Stored data entries

Biomass and maintenance functions
1. Nucleoside-triphosphatase (ATP) (NTP1), EC 3.6.1.15, 3.6.1.3, 3.6.1.5
   ATP + H2O => ADP + Phosphate + H+  (cytosol)

Galactose metabolism
1. UTP-glucose-1-phosphate uridylyltransferase (GALU)
   H+ + UTP + D-Glucose 1-phosphate <=> Diphosphate + UDPglucose  (cytosol)
2. galactokinase (GALK)
   ATP + D-Galactose => ADP + H+ + alpha-D-Galactose 1-phosphate  (cytosol)

IMP Biosynthesis
1. phosphoribosylaminoimidazole carboxylase (AIRCr), EC 4.1.1.21
   CO2 + 5-amino-1-(5-phospho-D-ribosyl)imidazole <=> H+ + 5-amino-1-(5-phospho-D-ribosyl)imidazole-4-carboxylate  (cytosol)

Transport, ABC system
1. Urea transport via ABC system (periplasm) (UREAabcpp)
   ATP [cytosol] + H2O [cytosol] + Urea [periplasm] => ADP [cytosol] + H+ [cytosol] + Phosphate [cytosol] + Urea [cytosol]

Vitamin B12 metabolism
1. threonine-phosphate decarboxylase (THRPD)
   H+ + L-Threonine O-3-phosphate => CO2 + D-1-Aminopropan-2-ol O-phosphate  (cytosol)

COA SYNTHESIS
1. pantetheine-phosphate adenylyltransferase (PTPAT)
   ATP + H+ + Pantetheine 4'-phosphate <=> Diphosphate + Dephospho-CoA  (cytosol)

Tryptophan metabolism
1. aldehyde dehydrogenase (indole-3-acetaldehyde, NAD) (ALDD20x), EC 1.2.1.3
   Nicotinamide adenine dinucleotide + H2O + Indole-3-acetaldehyde => 2 H+ + Nicotinamide adenine dinucleotide - reduced + Indole-3-acetate  (cytosol)

Peptidoglycan Metabolism
1. UDP-N-acetylmuramoyl-L-alanyl-D-glutamyl-L-lysyl-D-alanyl-D-alanine synthetase (gamma-glutamate) (UGLDDS2), EC 6.3.2.10
   ATP + D-Alanyl-D-alanine + Reduced ferredoxin + UDP-N-acetylmuramoyl-L-alanyl-gamma-D-glutamyl-L-lysine => ADP + Phosphate + Oxidized ferredoxin + UDP-N-acetylmuramoyl-L-alanyl-gamma-D-glutamyl-L-lysyl-D-alanyl-D-alanine  (cytosol)

Glutathione metabolism
1. glutathione peridoxase (GTHP)
   Hydrogen peroxide + 2 Reduced glutathione <=> 2 H2O + Oxidized glutathione  (cytosol)
2. glutathione hydralase (periplasmic) (GTHRDH_syn), EC 3.4.19, 3.4.19.13
   H2O + Reduced glutathione => L-Glutamate + Cys-Gly  (cytosol)

Glycine and Serine Metabolism
1. phosphoglycerate dehydrogenase reversible (PGCD), EC 1.1.1.95
   Nicotinamide adenine dinucleotide + 3-Phospho-D-glycerate => H+ + Nicotinamide adenine dinucleotide - reduced + 3-Phosphohydroxypyruvate  (cytosol)
2. glycine hydroxymethyltransferase, reversible (GHMT2r), EC 2.1.2.1
   5,6,7,8-Tetrahydrofolate + L-Serine <=> H2O + Glycine + 5,10-Methylenetetrahydrofolate  (cytosol)

Cofactor and Prosthetic Group Biosynthesis, Porphyrin and Chlorophyll Metabolism
1. cobaltochelatase (COCHL), EC 6.6.1.2
   ATP + H2O + Co2+ + Hydrogenobyrinate a,c diamide => ADP + 2 H+ + Phosphate + Cob(II)yrinate a,c diamide  (cytosol)

Heme synthesis
1. glutamate-1-semialdehyde aminotransferase (G1SATi)
   L-Glutamate 1-semialdehyde => 5-Amino-4-oxopentanoate  (cytosol)

Inositol phosphate metabolism
1. myo-Inositol-1-phosphate synthase (MI1PS), EC 5.5.1.4
   D-Glucose 6-phosphate => 1D-myo-Inositol 1-phosphate  (cytosol)

Terpenoid Biosynthesis
1. geranylgeranyl diphosphate reductase (GGDPR), EC 1.3.1.83
   3 H+ + 3 Nicotinamide adenine dinucleotide phosphate - reduced + Geranylgeranyl diphosphate => 3 Nicotinamide adenine dinucleotide phosphate + Phytyl diphosphate  (cytosol)

Phenylalanine, tyrosine and tryptophan biosynthesis
1. Anthranilate synthase 2 (ANS2), EC 4.1.3.27
   chorismate + Ammonium => H+ + Pyruvate + H2O + Anthranilate  (cytosol)

Glycerolipid metabolism
1. D-Glyceraldehyde dehydrogenase (GLYALDDr), EC 1.2.1.3
   Nicotinamide adenine dinucleotide + H2O + D-Glyceraldehyde <=> 2 H+ + Nicotinamide adenine dinucleotide - reduced + (R)-Glycerate  (cytosol)

Phylloquinone biosynthesis
1. demethylphylloquinone methyltransferase (DMTPHT), EC 2.1.1.163
   S-Adenosyl-L-methionine + Demethylphylloquinone => H+ + S-Adenosyl-L-homocysteine + Phylloquinone  (cytosol)

Glycine, serine and threonine metabolism
1. L-serine ammonia-lyase (SER_AL), EC 4.3.1.15, 4.3.1.17, 4.3.1.19
   L-Serine => Pyruvate + Ammonium  (cytosol)

Methionine and cysteine metabolism
1. serine O-acetyltransferase, irreversible (SERATi)
   Acetyl-CoA + L-Serine => Coenzyme A + O-Acetyl-L-serine  (cytosol)

Purine synthesis
1. phosphoribosylglycinamide synthetase (PRAGS)
   ATP + Glycine + 5-Phospho-beta-D-ribosylamine => ADP + H+ + Phosphate + N1-(5-Phospho-D-ribosyl)glycinamide  (cytosol)
2. phosphoribosylaminoimidazolesuccinocarboxamide synthase (PRASCS)
   ATP + L-Aspartate + 5-amino-1-(5-phospho-D-ribosyl)imidazole-4-carboxylate <=> ADP + H+ + Phosphate + (S)-2-[5-Amino-1-(5-phospho-D-ribosyl)imidazole-4-carboxamido]succinate  (cytosol)

UREA CYCLE
1. urease (UREA), EC 3.5.1.5
   2 H+ + H2O + Urea => CO2 + 2 Ammonium  (cytosol)

Photorespiration/Glyoxylate Degredation
1. oxalate decarboxylase (OXADC), EC 4.1.1.2
   H+ + Oxalate => CO2 + Formate  (cytosol)

Transport: Thylakoid Membrane
1. O2 transport (diffusion), lumen (O2tu)
   O2 [thylakoid lumen] <=> O2 [cytosol]
2. H2O transport via diffusion (tilacoid) (H2Otu_syn)
   H2O [thylakoid lumen] <=> H2O [cytosol]

Aminosugar metabolism
1. UDP-N-acetyl-D-glucosamine 2-epimerase (Hydrolysis) (UAG2EMA), EC 3.2.1.183, 5.1.3.14, 5.1.3.7
   H2O + UDP-N-acetyl-D-glucosamine <=> H+ + UDP + N-Acetyl-D-mannosamine  (cytosol)

Carbohydrate Metabolism
1. Acetolactate decarboxylase (ACLDC), EC 4.1.1.5
   (S)-2-Acetolactate + H+ <=> CO2 + R-Acetoin  (cytosol)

**ACTIVITY**
Lines holding the word "system" are the answer; copy each one from the records above.

**REPLY TO THE TASK**
Transport, ABC system
1. Urea transport via ABC system (periplasm) (UREAabcpp)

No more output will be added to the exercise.